While I really dreaded singing some tearful ballad filled with heartache and romantic despair, "Love Potion Number 9" had the virtue of being up-tempo, with self-mocking lyrics and a limited vocal range. Plus it's relatively short. In my desperate and drunken state, I could actually imagine this performance going well.

Deb was willing to give it a shot. She knew the melody, and while she couldn't remember all the words, this was karaoke so she didn't need to. Plus, nobody in the room understood English well enough to know if we got the lyrics right or not. I had the feeling that our coworkers just wanted us to get up and go along, just to reassure them that we were having fun.

Our song was the second one to play, so we were onstage before we had time to consider our foolishness. The dance floor, with two microphones on stands at either side, was still dark, and the mirror ball was inactive. I wasn't sure our coworkers were even paying attention, which would have been all for the best.

Once we picked up the mikes, we had a problem we'd never considered. If we faced the screen to read the lyrics then we'd have to turn our backs to the audience. That seemed kind of rude, so since I knew all the words, I decided to give myself to the crowd. Deb kept trying to keep one eye on the screen, until she realized that her mike was dead. Since no one could hear her, she just danced around and pantomimed the lines like, "She bent down, turned around, and gave me a wink" and "I held my nose, I closed my eyes; I took a drink!"

We weren't exactly Ike and Tina, but I thought we did OK. We got a big round of applause, which doesn't mean much because people are always generous in showing appreciation for what we do. We could have stood there and recited Lincoln's Gettysberg Address and they'd have been just as excited.

After us, when the rest of our group took their turns singing, I began to see how we may have gone wrong. First of all, no one else shared my misgivings about ballads. I never knew so many songs could sound like "My Heart will Go On." The only thing more popular than one person singing a broken-hearted love song, was two people singing a broken-hearted duet.

Our style was all wrong too. Nobody else faced the crowd. The dance floor lights never came on so there wasn't much point. The singers didn't even stand on the dance floor. Instead, they took their mikes and walked off to the side, singing in total darkness. It was almost as if they were trying not to be present at all, as if we were supposed to watch the video without being distracted by the singer, as if the singing were part of the video.

But the biggest surprise of the evening was not the singing. After a couple of hours of off-tune crooning, the room was unexpectedly filled with the sounds of a very techno dance track. There was a pumped-up, mechanical beat, lots of keyboard sounds, and a synthesized voice that periodically interrupted the music to say, in Chinese, something that sounded remarkably like the line - "Meanwhile, back in the States" - from the R&B novelty hit "Stranded in the Jungle."

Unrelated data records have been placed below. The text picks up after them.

Gene list: GJB3
Species: Homo sapiens
Database: Harmonizome dataset LINCS L1000 CMAP CRISPR Knockout Consensus Signatures
Description: gap junction protein, beta 3, 31kDa. This gene is a member of the connexin gene family. The encoded protein is a component of gap junctions, which are composed of arrays of intercellular channels that provide a route for the diffusion of low molecular weight materials from cell to cell. Mutations in this gene can cause non-syndromic deafness or erythrokeratodermia variabilis, a skin disorder. Alternative splicing results in multiple transcript variants encoding the same protein. [provided by RefSeq, Jul 2008] (NCBI Entrez Gene Database, 2707)
Link: https://ncbi.nlm.nih.gov/gene/2707
Set type: gene perturbation
Association: gene-gene associations by differential expression of gene A following perturbation of gene B
Measurement: gene expression by L1000 assay

Increased expression (250):
NFKBIE, TXNDC9, SLC26A2, LPXN, RGS1, TSPAN13, AGR2, MOXD1, VEGFA, TFPI2, MATN2, LRRC17, EFNB2, MEIS1, GULP1, AHNAK2, PFN2, PFKP, SFRP1, PTCH1, NEBL, SEMA3C, ABCG1, POSTN, GPM6B,
TCF4, SIRT3, CDCA4, HOPX, MPPED2, PHACTR2, CXCL13, UBL3, RB1, MBL2, NEAT1, DCBLD2, AREG, ANKRD28, F2RL1, ESR1, CXCL2, CTSB, GALNT12, ADAM28, MGP, CHCHD7, SORBS1, HSPA1A, PDE8B,
UCHL1, CDS1, ABCA1, EDNRA, IDS, ZNF589, IL1R1, FOXF1, ID1, ZC2HC1A, SPARCL1, MECOM, AHR, CST1, TMEM243, DST, CXCL9, FABP7, CLIC5, CNIH3, DHDDS, EFHC1, TNS3, PLOD2, TOX,
IGF1, FBN2, GRIA2, SFRP4, HPGD, AMDHD2, BAG2, TXNIP, ST14, CXCL3, DMAC2L, SLIT2, PSMD10, AP1S2, IQGAP2, GPR137B, LAMB1, CD2AP, BHLHE41, GZMA, FMO2, CNTN1, SATB2, CCNB1, CD52,
ESRP1, LEPROT, EPCAM, PIK3R1, KLF3-AS1, CNPY3, GZMB, SCG5, PCK1, MITF, RGS13, A2M, CAPG, RARRES1, BCL2A1, HCRTR1, ERAP2, PHYH, PMP2, SEL1L3, PFKL, CADM1, ATP5F1C, AKR1C2, RRAGD,
GSTO1, WT1, SMYD2, VAV3, PTPRCAP, SPON1, UFM1, TDP2, KRT18, AKAP11, PTGER3, IDO1, WWTR1, ACAA1, VWA8, MIR22HG, PLTP, PARD3, MAP7, PDE4DIP, IGFBP5, RAP2A, CPM, GMDS, ADH1B,
SMPDL3A, PHF3, PIGP, DNAJB9, LUM, MREG, EYA2, DNAJB2, PLCB4, PCP4, ZBTB38, SPATS2L, L1CAM, SERPINB6, FZD6, OARD1, ADAMTSL3, ACVR1, TMEM126B, CTSC, SEMA3B, ATP13A2, RANBP2, ZBED5, SEMA3A,
TNFAIP3, NAB1, GRB10, TGM2, DMTF1, NRCAM, SLC4A4, ABHD6, GDI2, SLC35A3, STEAP1, DOCK9, SLC25A38, PLK3, TSC22D1, EGR2, GALNT7, FOXG1, TRIM22, ADAMDEC1, CDC5L, PURA, SLC35D2, CAB39, HMGA2,
STARD13, ISG20, NRN1, TTC3, AHI1, CEL, DAAM1, MET, RCAN1, PACSIN3, ACSL5, PSMD14, GUCY1A1, HSPA14, HLA-DQA1, DARS1, CHRNA9, MALT1, NR2F1, CCNA1, TMEM260, MFSD6, TSPAN1, KLF9, PHF11,
IRF1, SLC47A1, PLN, BLNK, TBC1D8, PEX11B, PLS1, BIK, CCL5, SYT17, BBX, ADGRL2, CAPN6, DDX11, ANK3, LYN, RAB20, CYB5R2, FUCA1, CYB5R1, HAMP, MAGT1, TACC2, HOMER1, TOGARAM1

Decreased expression (250):
S100A9, S100A8, CASP10, KRT14, CSTA, E2F2, ELANE, CHST15, S100A12, ADI1, TCN1, LGALS13, CFD, PIP, LCN2, KRT17, CA2, SCGB2A2, RTN2, CLC, NPTX2, S100A7, AZU1, RNASE2, TMEM45A,
OLFM4, BPI, PRTN3, NID1, RPS4Y1, RNASE3, MS4A3, ACD, NXN, AGTR1, AZGP1, CEACAM6, LTF, DCLK1, SCGB1D2, CPB1, DEFA4, KRT13, KAZN, ARNT2, CTSG, HIRA, ALOX5, KLF2, SLC6A8,
CARMIL1, TBC1D9B, CA12, SDC1, GABRP, KRT5, H1-2, CDC42SE1, CAV1, CRABP2, CEACAM8, TRIM29, RHOB, LYPD3, CDC42, SERPINB5, EEF1A2, PDZK1IP1, WWC1, PMP22, ITGAM, CD99, LMNB1, PLBD1, MYB,
NTRK2, H2BC12, PRG2, MSRB1, NINJ2, IL1RN, CES1, FST, AQP3, FEZ1, CCN5, KCTD12, TLCD3A, PPL, DNAJA3, ALOX5AP, CD40, ADCY9, CCNF, PAPSS2, EIF1AY, CENPE, SIRPA, RTN3, ABHD4,
IKZF1, PI3, CEACAM5, TRIB3, HNRNPA0, MNDA, FCN1, CPOX, NUP50, SORBS2, KIF20A, SPRR1A, FGR, SNAP25, KDM5D, PENK, SLC25A13, MGAM, HBD, ACKR3, EMP3, FTO, NUSAP1, SPRR1B, TK1,
ENAH, GLTP, CKAP4, LPAR6, KRT1, FKBP9, SNX10, KRT15, PCCB, PIEZO1, CCL20, EXT1, ARL2BP, HEATR1, DUOX2, CYP1A1, TGFBR3, HK3, GNE, CDKN2C, TNFAIP2, ZBTB18, GATAD2A, TLR4, ALDH1B1,
PCSK6, LSM5, FGFR2, HNRNPH1, SUB1, MPO, PTGER4, ADIPOR2, JPT1, ZC3HAV1, STK38, RXRA, KCNQ2, JCHAIN, MMP10, NREP, SNRNP40, RAPGEF5, RIN3, NFATC3, JUND, IFIT3, DSC2, CNN3, FGFR3,
GSDMB, PON3, IRAK3, GASK1B, NRGN, DEFB1, NCF1C, CALML3, GAL, CX3CR1, P2RX1, MRPL11, KRT19, MAOA, RNPS1, CRIM1, FBLN2, PLPPR1, ORC1, ASGR2, SLCO3A1, VASP, HOMER3, ISYNA1, CRYM,
BPGM, PCK2, SHOX2, QDPR, KLK5, DMBT1, HNRNPM, S1PR1, NFE2L2, YBX3, CDK11A, GPM6A, SELL, FNBP1, TM4SF4, BST1, RRM2, HACD3, NAA60, CREBBP, NCAPD2, GNA11, TKTL1, OIP5, CLEC3B,
APOB, ICAM2, NECAP1, CNOT6, TOB1, TMSB15A, REG3A, S100A6, DEFA6, SFN, DHCR24, HMGCS1, DEPP1, PHB2, ANGPTL2, SERTAD2, CEACAM1, MMP7, GIMAP6, ASS1, DEFA5, NFE2, FAM171A1, C4BPB, COLEC11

More surprising than the music was the video. Instead of the usual images of a singer in concert, or moody scenes of lovers walking hand in hand, we were watching nightclub shots of almost naked women with their legs spread wide open, rhythmically humping their hips and wiggling with the beat. As I struggled imagine how such an embarrassing mistake could have occurred, our director appeared to our table. I expected him to start apologizing for the soft-core on-screen dancing. But instead, over the thumping beat, he was insisting that Deb and I step up to the dance floor!

I would have thought this was some kind of cruel hazing, except that the dance floor was already jumping with all of our coworkers. The mirror ball had been broken out of retirement, the spot lights were fired up, and all the middle-aged office workers were up out of their seats and boogying.

I sometimes think that people get pleasure from feeling safe in dangerous situations. Bungie jumping, rock climbing, traveling in the third world, even gambling and drug use, all involve overcoming the fear of failing at something risky. Now I'm beginning to wonder if there isn't a similar pleasure in overcoming the shame of being an idiot in public. If that's possible, then being in China is preparing me to be the happiest guy in the world.